Kindergartners get school of their own

The Fairmount Kindergarten Center's will offer enhanced education for kindergartners

What: Fairmount Kindergarten Center

Where: Mukilteo School District, Washington

The Fairmount Kindergarten Center near Seattle hopes to use innovative design to maximize classroom learning time when it opens in September for the 2017-18 school year.

The new standalone building at the Mukilteo School District will accommodate 550 students.

Challenge: Faced with growing enrollment and a mandate from the state of Washington for full-day kindergarten, district leaders decided to build a kindergarten-only facility.

“Our district is densely populated, and many incoming students are high-poverty, high-mobility, high-ELL, low-preparedness for school” says Debra Fulton, executive director of support services for Mukilteo.

“We thought taking kindergartners and giving them an enhanced program, focusing just on them and school readiness, would be our best option.”

Solution: The 65,000-square-foot district wide kindergarten center will be divided into two two-story sections, creating four mini schools, or “pods.” Each pod will have a set of six classrooms and larger common spaces for special programs and physical activity.

The facility will also have playgrounds that encourage all range of play, accommodating athletic children and those who are physically restricted.

Art, music and other specialized teachers will visit classrooms to minimize time lost when youngsters would have to move through hallways. Lunch will be served in the pods to also reduce the confusion of transitions and maximize learning time.

The center’s floors will be heated to accommodate kindergartners who typically spend a lot of time sliding around or playing there. The entire facility features geothermal heating and cooling systems, and is fully technology-enabled, with Wi-Fi and interactive whiteboards in every classroom.

Each pair of classrooms also has an adjoining office where teachers can plan lessons but stay near their students.

“Trying to satisfy the needs of the adults as well as the children was somewhat of a challenge” says Fulton. “We haven’t had full-day kindergarten before, so everyone’s excited about our kids getting this opportunity.”

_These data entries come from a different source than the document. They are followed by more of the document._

Paper: PMC11464363
Source: Rummagene, which extracts columns of genes from supplementary tables. Genes are given as human symbols even where the study used another organism, and not in the table's order.

Column: fgene-15-1431093.nxml-TABLE_1-Gene
Genes (46): AADAT, AHI1, C4B, CACNA1C, CELF4, CHD7, CHRFAM7A, COMT, DRD1, DRD4, ERICH1, FEZF2, FIS1, FMR1, FTHL17, GABPA, GLRA2, GSTM1, GSTT1, HAAO, HLA-DRB1, HTR1A, MAOA, MFN2, MTR, NEXMIF, NLGN4X, OPA1, PCCB, PCDHA12, PCDHAC1, PRKN, RELN, SATB2, SETD5, SHANK2, SHANK3, SPN, STOML2, SYCE3, TBC1D8, TBR1, TCF7L2, TSHZ3, UQCRC2, VDR

Column: fgene-15-1431093.nxml-TABLE_3-Gene
Genes (19): ASMT, CHD8, CNTNAP2, DRD3, EN2, FOXP1, GABRB3, GRIN2B, MECP2, MET, NLGN3, NLGN4X, NRXN1, OXTR, PTCHD1, PTEN, SLC25A12, SRRM4, SYNGAP1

Completion date: August 2017

Cost: $24 million

Project team: Architect: DLR Group (Seattle); civil engineering: AHBL (Seattle); landscape architecture: Weisman Design Group (Seattle); food service design: JLR Design Group (Seattle); environmental graphics: Osborne Marsh (Seattle); acoustics: SSA Acoustics (Seattle); surveyor: Harmsen & Associates (Monroe, Wash.); geotechnical engineering: GeoEngineers (Tacoma); commissioning: McKinstry (Seattle); cost estimating: The Robinson Co. (Seattle).